BRIGHTON England (Reuters) - Punch and Judy shows have been a fixture of British seaside resorts for centuries but they are having to adapt to changing social values to attract new audiences in an age of political correctness and digital entertainment.
Generations of Britons have flocked to puppet booths to watch the irascible, hook-nosed Mr Punch whack long-suffering wife Judy with his “slap stick”, drop their baby repeatedly and tangle with a grumpy policeman, a crocodile and a hangman.
The anarchic humor remains as central as ever to the Punch and Judy experience, say the puppet-masters, traditionally known as “professors”, but some elements have had to be toned down or are often omitted now.
“Today’s public has a different point of view than an audience 100 years ago, so you have to take traditional themes and play them in a way that works for a contemporary audience,” said Glyn Edwards, who performs shows in the southern English seaside town of Brighton.
One thing that has changed is treatment of the baby. In past ages, when families were large and child mortality high, people could more easily laugh at the scenes of slapstick cruelty, not least to relieve the pain of knowing kids died all the time.
“Today children are wrapped in cotton wool ... Anyone doing anything that might be understood as being harmful to a child is an incredibly sensitive area. You have to find a way of making Punch and Judy and their baby seen as clown comedy. They are not real people, they are clowns and a prop,” said Edwards.
Judy has more of a say in today’s shows, a bossy bureaucrat from the local council might take the place of the traditional ‘beadle’ character and the hanging scene - harking back to a time when criminals were publicly executed - is often omitted.
The interactiveness of a Punch and Judy show can come as an enjoyable surprise to kids used to passively watching their television or computer screen, said ‘professor’ John Styles.
“It’s a show very much about audience participation. I think that’s a major secret of why it has survived,” said Styles, who has performed for the Beatles and for the late Princess Diana and her sons Princes William and Harry.

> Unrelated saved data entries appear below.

Dichlorvos
Schistosoma mansoni, Comparative Toxicogenomics Database, MeSH D004006

Dichlorvos results in decreased activity of protein:
- ACHE (PMID 15811534)
Selenodiglutathione (cpd20131) in ModelSEED biochemistry

formula C20H30N6O12S2Se, charge -2, mass 691.0; SMILES [NH3+][C@@H](CCC(=O)N[C@@H](CS[Se]SC[C@H](NC(=O)CC[C@H]([NH3+])C(=O)[O-])C(=O)NCC(=O)[O-])C(=O)NCC(=O)[O-])C(=O)[O-]; InChIKey GJEZZQVPWMCGSB-BJDJZHNGSA-L

Synonyms: GSSeSG; GSSeSG(2-)

KEGG C18870; MetaCyc CPD-13908; ChEBI 71259

Formed in:
- 4 GSH + 2 H+ + Selenite => 3 H2O + Oxidized glutathione + Selenodiglutathione (rxn16208)
Consumed in:
- GSH + Selenodiglutathione <=> Oxidized glutathione + Glutathioselenol (rxn16209)
- NADPH + H+ + Selenodiglutathione <=> NADP + GSH + Glutathioselenol (rxn23213)
- 3 H2O + Selenodiglutathione => 4 GSH + 2 H+ + Selenite (rxn43099)
- cyclopamine promotes the reaction [[the compound deficiency co-treated with Glucose deficiency] results in increased apoptotic process], in Kidney Tubules, Epithelial Cells, Cells, Cultured (PMID 27481074)
- [Glucose deficiency co-treated with the compound deficiency] results in increased apoptotic process, in Cerebral Cortex, Neurons, Cells, Cultured (PMID 26363153, 33508982)
- [Glucose deficiency co-treated with the compound deficiency] results in increased apoptotic process, in Neurons, Cell Line, Tumor (PMID 33759271)
- HIF1A protein affects the reaction [[Glucose deficiency co-treated with the compound deficiency] results in increased apoptotic process], in Neurons, Cell Line, Tumor (PMID 33759271)
- HIF1A protein affects the reaction [MIR186 mRNA affects the reaction [[Glucose deficiency co-treated with the compound deficiency] results in increased apoptotic process]], in Neurons, Cell Line, Tumor (PMID 33759271)
- Isoflurane inhibits the reaction [2-(1,3-benzodioxol-5-yl)-N-(5-methyl-4-(1-(2-methylbenzoyl)-2,3-dihydroindol-5-yl)-1,3-thiazol-2-yl)acetamide promotes the reaction [[Glucose deficiency co-treated with the compound deficiency] results in increased apoptotic process]], in Cerebral Cortex, Neurons, Cells, Cultured (PMID 33508982)
- Isoflurane inhibits the reaction [[Glucose deficiency co-treated with the compound deficiency] results in increased apoptotic process], in Cerebral Cortex, Neurons, Cells, Cultured (PMID 33508982)
- MIR186 mRNA affects the reaction [[Glucose deficiency co-treated with the compound deficiency] results in increased apoptotic process], in Neurons, Cell Line, Tumor (PMID 33759271)
- MIR186 mRNA inhibits the reaction [[Glucose deficiency co-treated with the compound deficiency] results in increased apoptotic process], in Neurons, Cell Line, Tumor (PMID 33759271)
- [the compound deficiency co-treated with Glucose deficiency] results in increased apoptotic process, in Cerebral Cortex, Neurons, Cells, Cultured (PMID 24682241)
- [the compound deficiency co-treated with Glucose deficiency] results in increased apoptotic process, in Neurons, Cell Line, Tumor (PMID 25238743)
- [the compound deficiency co-treated with Glucose deficiency] results in increased apoptotic process, in Kidney Tubules, Epithelial Cells, Cells, Cultured (PMID 27481074)
- the compound deficiency results in increased apoptotic process, in Myocytes, Cardiac, Cells, Cultured (PMID 31610156, 33111559)
- the compound deficiency results in increased apoptotic process, in Heart (PMID 24680926)
- the compound deficiency results in increased apoptotic process, in Skin, Cell Line, Tumor (PMID 24412703)
- the compound deficiency results in increased apoptotic process, in Hippocampus, Cells, Cultured (PMID 24846829)
- the compound results in increased apoptotic process, in Retina, Astrocytes, Cells, Cultured (PMID 32996202)
- PHLPP2 protein promotes the reaction [the compound deficiency results in increased apoptotic process], in Myocytes, Cardiac, Cells, Cultured (PMID 31610156)
- polydatin inhibits the reaction [[the compound deficiency co-treated with Glucose deficiency] results in increased apoptotic process], in Kidney Tubules, Epithelial Cells, Cells, Cultured (PMID 27481074)
- POMC protein promotes the reaction [the compound deficiency results in increased apoptotic process], in Skin, Cell Line, Tumor (PMID 24412703)
- Quercetin inhibits the reaction [[Glucose deficiency co-treated with the compound deficiency] results in increased apoptotic process], in Cerebral Cortex, Neurons, Cells, Cultured (PMID 26363153)
- Quercetin promotes the reaction [Catechin inhibits the reaction [[Glucose deficiency co-treated with the compound deficiency] results in increased apoptotic process]], in Cerebral Cortex, Neurons, Cells, Cultured (PMID 26363153)
- Resveratrol inhibits the reaction [[the compound deficiency co-treated with Glucose deficiency] results in increased apoptotic process], in Cerebral Cortex, Neurons, Cells, Cultured (PMID 24682241)
- SB 216763 inhibits the reaction [the compound deficiency results in increased apoptotic process], in Myocytes, Cardiac, Cells, Cultured (PMID 33111559)
- SB 216763 inhibits the reaction [SGMS2 protein promotes the reaction [the compound deficiency results in increased apoptotic process]], in Myocytes, Cardiac, Cells, Cultured (PMID 33111559)
- SGMS2 protein affects the reaction [the compound deficiency results in increased apoptotic process], in Myocytes, Cardiac, Cells, Cultured (PMID 33111559)
- SGMS2 protein promotes the reaction [the compound deficiency results in increased apoptotic process], in Myocytes, Cardiac, Cells, Cultured (PMID 33111559)
- SHH protein affects the reaction [polydatin inhibits the reaction [[the compound deficiency co-treated with Glucose deficiency] results in increased apoptotic process]], in Kidney Tubules, Epithelial Cells, Cells, Cultured (PMID 27481074)
- the compound deficiency results in decreased ATP biosynthetic process, in Embryonic Stem Cells (PMID 26723917)
- the compound deficiency results in decreased ATP-dependent activity, in Hippocampus, Cells, Cultured (PMID 24846829)
- 1-(4-(6-bromobenzo(1,3)dioxol-5-yl)-3a,4,5,9b-tetrahydro-3H-cyclopenta(c)quinolin-8-yl)ethanone inhibits the reaction [the compound results in increased autophagy], in Retina, Astrocytes, Cells, Cultured (PMID 32996202)
- 4-(6-bromo-1,3-benzodioxol-5-yl)-3a,4,5,9b-3H-cyclopenta(c)quinoline inhibits the reaction [1-(4-(6-bromobenzo(1,3)dioxol-5-yl)-3a,4,5,9b-tetrahydro-3H-cyclopenta(c)quinolin-8-yl)ethanone inhibits the reaction [the compound results in increased autophagy]], in Retina, Astrocytes, Cells, Cultured (PMID 32996202)
- the compound results in increased autophagy, in Retina, Astrocytes, Cells, Cultured (PMID 32996202)
- fasudil inhibits the reaction [the compound deficiency results in increased blood vessel remodeling], in Lung, Pulmonary Artery (PMID 30831131)
- the compound deficiency results in increased blood vessel remodeling, in Lung, Pulmonary Artery (PMID 30831131)
- Y 27632 inhibits the reaction [the compound deficiency results in increased blood vessel remodeling], in Lung, Pulmonary Artery (PMID 30831131)
- fasudil inhibits the reaction [the compound deficiency results in increased calcium ion import], in Pulmonary Artery (PMID 30831131)
- the compound deficiency results in increased calcium ion import, in Pulmonary Artery (PMID 30831131)
MNXR144905: UDP-N-acetyl-mannosamine aminase

Reaction: UDP-N-acetyl-alpha-D-mannosamine (MNXM1101258) + NH4(+) (MNXM729302) = UDP-N-acetyl-D-mannosamine-3-N (MNXM13223)
Not balanced or not checked.
Compounds:
- UDP-N-acetyl-alpha-D-mannosamine (MNXM1101258; chebi:68623), C17H25N3O17P2, charge -2, SMILES CC(=O)N[C@@H]1[C@@H](OP(=O)([O-])OP(=O)([O-])OC[C@H]2O[C@@H](N3C=CC(=O)NC3=O)[C@H](O)[C@@H]2O)O[C@H](CO)[C@@H](O)[C@@H]1O
- NH4(+) (MNXM729302; chebi:28938), H4N, charge 1, SMILES [H][N+]([H])([H])[H]
- UDP-N-acetyl-D-mannosamine-3-N (MNXM13223; seedM:cpd17096)

The same reaction in each source database:
- ModelSEED rxn13912 (UDP-N-acetyl-mannosamine aminase; UACMAN3Ns): NH3 + UDP-N-acetyl-D-mannosamine = H+ + UDP-N-acetyl-D-mannosamine-3-N
  Evidence (PMID 24769394; Homo sapiens): G6PD catalyzes the oxidation of glucose-6-phosphate to 6-phosphogluconate and concomitantly reduces NADP+ to NADPH, which is the rate-limiting and primary control step of the NADPH-generating portion in the PPP. Thus, G6PD acts as a guardian of cellular redox potential during oxidative stress
- G6PD up-regulates the quantity of NADPH(4-) (small molecule) by chemical modification.
  Evidence (PMID 24769394; Homo sapiens): The major NADPH-producing enzymes in the cell are glucose-6-phosphate dehydrogenase (G6PD) and 6-phosphogluconate dehydrogenase (6PGD) in the pentose phosphate pathway (PPP), malic enzyme (ME) in the pyruvate cycling pathway, and isocitrate dehydrogenase (IDH) in the tricarboxylic acid (TCA) cycle
- PRPS2 (Ribose-phosphate pyrophosphokinase 2) up-regulates the quantity of 5-phospho-α-D-ribose 1-diphosphate (small molecule) by chemical modification.
  Evidence (PMID 16939420; Homo sapiens): PRPP (phosphoribosylpyrophosphate) is an important metabolite essential for nucleotide synthesis and PRS (PRPP synthetase) catalyses synthesis of PRPP from R5P (ribose 5-phosphate) and ATP.
- NFE2L2 (Nuclear factor erythroid 2-related factor 2) [nuclear factor] increases the expression of G6PD by transcriptional regulation (indirect).
  Evidence (PMID 22789539; Homo sapiens): We identified six genes involved in the PPP and NADPH production pathways as direct targets of Nrf2. To identify the target genes of NRF2 responsible for cell proliferation, we performed microarray analysis in A549 cells treated with NRF2 siRNA or control siRNA. We used three independent NRF2 siRNAs and selected genes whose expression levels were reduced to less than 66.7% of that of the control sample by all three siRNAs to minimize off-target effects (Table S1). In addition to the typical target genes of NRF2 encoding detoxifying enzymes and antioxidant proteins (cytoprotective genes), genes whose products are involved in the PPP (glucose-6-phosphate dehydrogenase [G6PD], phosphogluconate dehydrogenase [PGD], transketolase [TKT], and transaldolase 1 [TALDO1]) and de novo nucleotide synthesis (phosphoribosyl pyrophosphate amidotransferase [PPAT] and methylenetetrahydrofolate dehydrogenase 2 [MTHFD2]) were decreased by the NRF2 knockdown (Figure 1B). Genes encoding enzymes for NADPH synthesis (malic enzyme 1 [ME1] and isocitrate dehydrogenase 1 [IDH1]) were also decreased (Figure 1B). We also confirmed the reduction of the enzyme proteins encoded by these genes in the NRF2-knockdown cells (Figure 1C).
- NFE2L2 [nuclear factor] increases the expression of TALDO1 by transcriptional regulation (indirect).
  Evidence (PMID 22789539; Homo sapiens): We identified six genes involved in the PPP and NADPH production pathways as direct targets of Nrf2. To identify the target genes of NRF2 responsible for cell proliferation, we performed microarray analysis in A549 cells treated with NRF2 siRNA or control siRNA. We used three independent NRF2 siRNAs and selected genes whose expression levels were reduced to less than 66.7% of that of the control sample by all three siRNAs to minimize off-target effects (Table S1). In addition to the typical target genes of NRF2 encoding detoxifying enzymes and antioxidant proteins (cytoprotective genes), genes whose products are involved in the PPP (glucose-6-phosphate dehydrogenase [G6PD], phosphogluconate dehydrogenase [PGD], transketolase [TKT], and transaldolase 1 [TALDO1]) and de novo nucleotide synthesis (phosphoribosyl pyrophosphate amidotransferase [PPAT] and methylenetetrahydrofolate dehydrogenase 2 [MTHFD2]) were decreased by the NRF2 knockdown (Figure 1B). Genes encoding enzymes for NADPH synthesis (malic enzyme 1 [ME1] and isocitrate dehydrogenase 1 [IDH1]) were also decreased (Figure 1B). We also confirmed the reduction of the enzyme proteins encoded by these genes in the NRF2-knockdown cells (Figure 1C).
- NFE2L2 [nuclear factor] increases the expression of PGD by transcriptional regulation (indirect).
  Evidence (PMID 22789539; Homo sapiens): We identified six genes involved in the PPP and NADPH production pathways as direct targets of Nrf2. To identify the target genes of NRF2 responsible for cell proliferation, we performed microarray analysis in A549 cells treated with NRF2 siRNA or control siRNA. We used three independent NRF2 siRNAs and selected genes whose expression levels were reduced to less than 66.7% of that of the control sample by all three siRNAs to minimize off-target effects (Table S1). In addition to the typical target genes of NRF2 encoding detoxifying enzymes and antioxidant proteins (cytoprotective genes), genes whose products are involved in the PPP (glucose-6-phosphate dehydrogenase [G6PD], phosphogluconate dehydrogenase [PGD], transketolase [TKT], and transaldolase 1 [TALDO1]) and de novo nucleotide synthesis (phosphoribosyl pyrophosphate amidotransferase [PPAT] and methylenetetrahydrofolate dehydrogenase 2 [MTHFD2]) were decreased by the NRF2 knockdown (Figure 1B). Genes encoding enzymes for NADPH synthesis (malic enzyme 1 [ME1] and isocitrate dehydrogenase 1 [IDH1]) were also decreased (Figure 1B). We also confirmed the reduction of the enzyme proteins encoded by these genes in the NRF2-knockdown cells (Figure 1C).
- NFE2L2 [nuclear factor] increases the expression of TKT by transcriptional regulation (indirect).
Solakivi, T.; Kunnas, T.; Kaerkkaeinen, S.; Jaakkola, O.; Nikkari, S.T. Arachidonic acid increases matrix metalloproteinase 9 secretion and expression in human monocytic MonoMac 6 cells (2009), Lipids Health Dis., 8, 11.
Organisms: Homo sapiens
Substrates and products: Gelatin + H2O -> ?
Activators (+): 0.001-0.04 mM arachidonic acid increases matrix metalloproteinase 9 secretion and expression at the mRNA level; eicosapentaenoic acid, docosapentaenoic acid or docosahexaenoic acid by themselves have no effect on MMP-9 secretion; phorbol 12-myristate 13-acetate (the effect of phorbol 12-myristate 13-acetate (1.3 nM), a known activator of MMP-9 secretion, is about 10fold greater than that of 0.01 mM arachidonic acid. Addition of 0.001 mM and 0.01 mM arachidonic acid, eicosapentaenoic acid or docosapentaenoic acid along with phorbol 12-myristate 13-acetate does not affect MMP-9 production.)
Source tissue: Mono-Mac-6 cell; monocyte

Cheng, Y.C.; Chen, L.M.; Chang, M.H.; Chen, W.K.; Tsai, F.J.; Tsai, C.H.; Lai, T.Y.; Kuo, W.W.; Huang, C.Y.; Liu, C.J. Lipopolysaccharide upregulates uPA, MMP-2 and MMP-9 via ERK1/2 signaling in H9c2 cardiomyoblast cells (2009), Mol. Cell. Biochem., 325, 15-23.
Organisms: Rattus norvegicus
Substrates and products: Gelatin + H2O -> ?
Activators (+): lipopolysaccharide (lipopolysaccharide challenge (0.001 mg/ml) increases the protein level of MMP-9 and induces the activity of MMP-9 in H9c2 cardiomyoblasts through ERK1/2 signaling pathway)
Source tissue: cardiomyoblast; H9c2 cell; myocardium

Leung, J.C.; Chan, L.Y.; Tam, K.Y.; Tang, S.C.; Lam, M.F.; Cheng, A.S.; Chu, K.M.; Lai, K.N. Regulation of CCN2/CTGF and related cytokines in cultured peritoneal cells under conditions simulating peritoneal dialysis (2009), Nephrol. Dial. Transplant., 24, 458-469.
Organisms: Homo sapiens
Activators (+): the MMP-9 mRNA expression is inducible by vascular endothelial growth factor
Source tissue: EAhy 926 cell; endothelial cell; fibroblast; peritoneal mesothelium; peritoneum

Ranasinghe, H.S.; Williams, C.E.; Christophidis, L.J.; Mitchell, M.D.; Fraser, M.; Scheepens, A. Proteolytic activity during cortical development is distinct from that involved in hypoxic ischemic injury (2009), Neuroscience, 158, 732-744.
Organisms: Rattus norvegicus
Source tissue: brain cortex; hippocampus; neuron; perivascular astrocyte
Molecular weight: 87000 Da (active form of MMP-9); 92000 Da (gelatinolytic activity of MMP-9 is observed at two molecular weights, 150000 Da and 92000 Da, the 92000 Da form corresponds to the MMP-9 pro form); 150000 Da (gelatinolytic activity of MMP-9 is observed at two molecular weights, 150000 Da and 92000 Da, the 150000 Da band represents a complex of MMP-9 with itself, other matrix metallproteinases, or other molecules such as TIMPs or inflammatory molecules)

Roomi, M.W.; Monterrey, J.C.; Kalinovsky, T.; Rath, M.; Niedzwiecki, A. Distinct patterns of matrix metalloproteinase-2 and -9 expression in normal human cell lines (2009), Oncol. Rep., 21, 821-826.
Organisms: Homo sapiens
Activators (+): treatment with phorbol 12-myristate 13-acetate (100 ng/ml) induces MMP-9 expression in glandular epithelia, supportive connective tissue, and muscle tissue cell lines
Source tissue: aortic smooth muscle; bronchial smooth muscle; chondrocyte; glandular epithelium; hepatocyte; keratinocyte; muscle; osteoblast; renal parenchyma; skeletal muscle; stromal cell (stromal cells are the major source of MMP-9); supportive connective tissue; uterine smooth muscle
Molecular weight: 94000 Da

Acera, A.; Rocha, G.; Vecino, E.; Lema, I.; Duran, J.A. Inflammatory markers in the tears of patients with ocular surface disease (2008), Ophthalmic Res., 40, 315-321.
Organisms: Homo sapiens
Substrates and products: Gelatin + H2O -> ?
Source tissue: tear
Molecular weight: 92000 Da (proenzyme MMP-9)
Application: medicine (MMP-9 is an inflammatory marker in the tears of patients with ocular surface disease, pro-MMP-9 levels are significantly elevated in blepharitis, in allergic eye disease, in dry eye, and in conjunctivochalasis in comparison to controls)

Vairaktaris, E.; Serefoglou, Z.; Avgoustidis, D.; Yapijakis, C.; Critselis, E.; Vylliotis, A.; Spyridonidou, S.; Derka, S.; Vassiliou, S.; Nkenke, E.; Patsouris, E. Gene polymorphisms related to angiogenesis, inflammation and thrombosis that influence risk for oral cancer (2009), Oral Oncol., 45, 247-253.
Organisms: Homo sapiens
Application: medicine (MMP-9 genotype polymorphisms are primary predictors for oral squamous cell carcinoma risk)

Carneiro, E.; Menezes, R.; Garlet, G.P.; Garcia, R.B.; Bramante, C.M.; Figueira, R.; Sogayar, M.; Granjeiro, J.M. Expression analysis of matrix metalloproteinase-9 in epithelialized and nonepithelialized apical periodontitis lesions (2009), Oral Surg. Oral Med. Oral Pathol. Oral Radiol. Endod., 107, 127-132.
Organisms: Homo sapiens
Source tissue: culture condition:CD68+ cell; lymphocyte (polymorphonuclear lymphocytes); macrophage (polymorphonuclear macrophages); neutrophil (polymorphonuclear neutrophils); periodontal ligament (periapical ligament)
Application: medicine (higher levels of MMP-9 mRNA expression in the apical periodontitis when compared to healthy periapical ligaments, suggest that MMP-9 can be directly involved in tissue remodeling/destruction during lesion development)

Lee, J.I.; Jin, B.H.; Kim, M.A.; Yoon, H.J.; Hong, S.P.; Hong, S.D. Prognostic significance of CXCR-4 expression in oral squamous cell carcinoma (2009), Oral Surg. Oral Med. Oral Pathol. Oral Radiol. Endod., 107, 678-684.
Organisms: Homo sapiens
Source tissue: oral squamous cell carcinoma cell
Application: medicine (MMP-9 expression positively correlates with prognosis of oral squamous cell carcinoma)

Baba, H.; Ohtsuka, Y.; Fujii, T.; Haruna, H.; Nagata, S.; Kobayashi, H.; Yamataka, A.; Shimizu, T.; Miyano, T.; Yamashiro, Y. Immunological investigation of the hepatic tissue from infants with biliary atresia (2009), Pediatr. Surg. Int., 25, 157-162.
Organisms: Homo sapiens
Activators (+): matrix metalloproteinase 3 (converts inactive pro-MMP-9 to active MMP-9)
Inhibitors (-): TIMP-1 (major inhibitor of MMP-9)
Source tissue: liver
Application: medicine (the expression of the mRNA of MMP-9 is not significantly elevated with the progression of biliary-associated liver fibrosis)

Seeger, F.H.; Chen, L.; Spyridopoulos, I.; Altschmied, J.; Aicher, A.; Haendeler, J. Downregulation of ETS rescues diabetes-induced reduction of endothelial progenitor cells (2009), PLoS ONE, 4, e4529.
Organisms: Homo sapiens, Mus musculus
Inhibitors (-): downregulation of E26 transformation-specific DNA binding domain transcription factors suppresses the non-endothelial E26 transformation-specific DNA binding domain-target gene MMP9 [Homo sapiens, Mus musculus]
Source tissue: mononuclear cell [Mus musculus, Homo sapiens]

Higashimoto, Y.; Iwata, T.; Okada, M.; Satoh, H.; Fukuda, K.; Tohda, Y. Serum biomarkers as predictors of lung function decline in chronic obstructive pulmonary disease (2009), Respir. Med., 103, 1231-1238.
Organisms: Homo sapiens
Source tissue: serum
Application: medicine (serum MMP-9 level is related to FEV1 decline)

Barlas, I.O.; Sezgin, M.; Erdal, M.E.; Sahin, G.; Ankarali, H.C.; Altintas, Z.M.; Tuerkmen, E. Association of (-1,607) 1G/2G polymorphism of matrix metalloproteinase-1 gene with knee osteoarthritis in the Turkish population (knee osteoarthritis and MMPs gene polymorphisms) (2009), Rheumatol. Int., 29, 383-388.
Organisms: Homo sapiens
Application: medicine (the functional polymorphism C1562T in the promoter of matrix metalloproteinase-9 gene is associated with susceptibility to knee osteoarthritis in the Turkish population)

Borthwick, L.A.; Parker, S.M.; Brougham, K.A.; Johnson, G.E.; Gorowiec, M.R.; Ward, C.; Lordan, J.; Corris, P.; Kirby, J.A.; Fisher, A.J. Epithelial to mesenchymal transition (EMT) and airway remodelling after human lung transplantation (2009), Thorax, 64, 770-777.
Organisms: Homo sapiens
Activators (+): cells treated with more than 1 ng/ml of tissue growth factor-beta1 secrete pro-MMP-9 in a dose dependant manner, addition of 20 ng/ml of tissue necrosis factor-alpha further upregulates pro-MMP-9 expression
Source tissue: bronchial epithelial cell (primary cell); primary cell (primary bronchial epithelial cell)

Yeh, M.H.; Kao, S.T.; Hung, C.M.; Liu, C.J.; Lee, K.H.; Yeh, C.C. Hesperidin inhibited acetaldehyde-induced matrix metalloproteinase-9 gene expression in human hepatocellular carcinoma cells (2009), Toxicol. Lett., 184, 204-210.
Organisms: Homo sapiens
Activators (+): MMP-9 expression is increased after a 16 h acetaldehyde treatment (0.1 mM)
Inhibitors (-): hesperidin inhibits the secreted and cytosolic MMP-9 forms in HepG2 cells through the inhibition of nuclear factor-kappaB and AP-1
Localisation: cytosol
Source tissue: Hep-G2 cell; hepatoma cell

Meng, D.; Lv, D.D.; Zhuang, X.; Sun, H.; Fan, L.; Shi, X.L.; Fang, J. Benzo[a]pyrene induces expression of matrix metalloproteinases and cell migration and invasion of vascular smooth muscle cells (2009), Toxicol. Lett., 184, 44-49.
Organisms: Rattus norvegicus
Activators (+): benzo[a]pyrene increases the mRNA level of matrix metalloproteinase 9
Inhibitors (-): GM6001
Source tissue: vascular smooth muscle cell

Sander, A.L.; Henrich, D.; Muth, C.M.; Marzi, I.; Barker, J.H.; Frank, J.M. In vivo effect of hyperbaric oxygen on wound angiogenesis and epithelialization (2009), Wound Repair Regen., 17, 179-184.
Organisms: Mus musculus
Substrates and products: collagen type IV + H2O -> ?
Activators (+): MMP-9 is significantly upregulated on day 2 after wounding in the impaired healing (macrophage depleted) animals that receive hyperbaric oxygen treatment as compared with impaired healing animals that does not receive hyperbaric oxygen treatment
Source tissue: skin

Romana-Souza, B.; Santos, J.S.; Monte-Alto-Costa, A. Beta-1 and beta-2, but not alpha-1 and alpha-2, adrenoceptor blockade delays rat cutaneous wound healing (2009), Wound Repair Regen., 17, 230-239.
Organisms: Rattus norvegicus
Substrates and products: Gelatin + H2O -> ?
Source tissue: skin
Molecular weight: 82000 Da (active enzyme, gelatin zymography); 92000 Da (proenzyme, gelatin zymography)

“For the children there is a lot of slapstick. Punch is like a mischievous child and I think kids identify themselves with him doing the same silly things.”
For adults, Styles added, the appeal of Punch is that of the eternal rebel who is forever falling foul of authority.
“When you’re just coming back to your car and the traffic warden is about to put the ticket on and you are saying, ‘No, I am going now!’ and he still says, ‘No, you are too late’, Punch would hit him, you would feel a lot better. The audience watching Punch deal with authority like that, that’s its appeal,” Styles said.
For a form of entertainment with roots in masked Italian theater of the 16th century (commedia del’arte) and described as long ago as 1662 by English diarist Samuel Pepys, Punch and Judy has proven historically resilient but its future is less clear.
The number of booths has fallen sharply with the decline of the traditional British seaside resort as many Britons prefer to holiday abroad these days, though Punch and Judy shows can also be found in London and other big cities far from the sea.
“The generations coming up will take Mr Punch and will fit him to their society,” said Edwards.
“Professor” Styles was less confident.
“Will something suddenly come out of the woodwork, some aspect for some reason something is no longer acceptable? I don’t know what that thing might be but that could just about put a lid on it,” he said.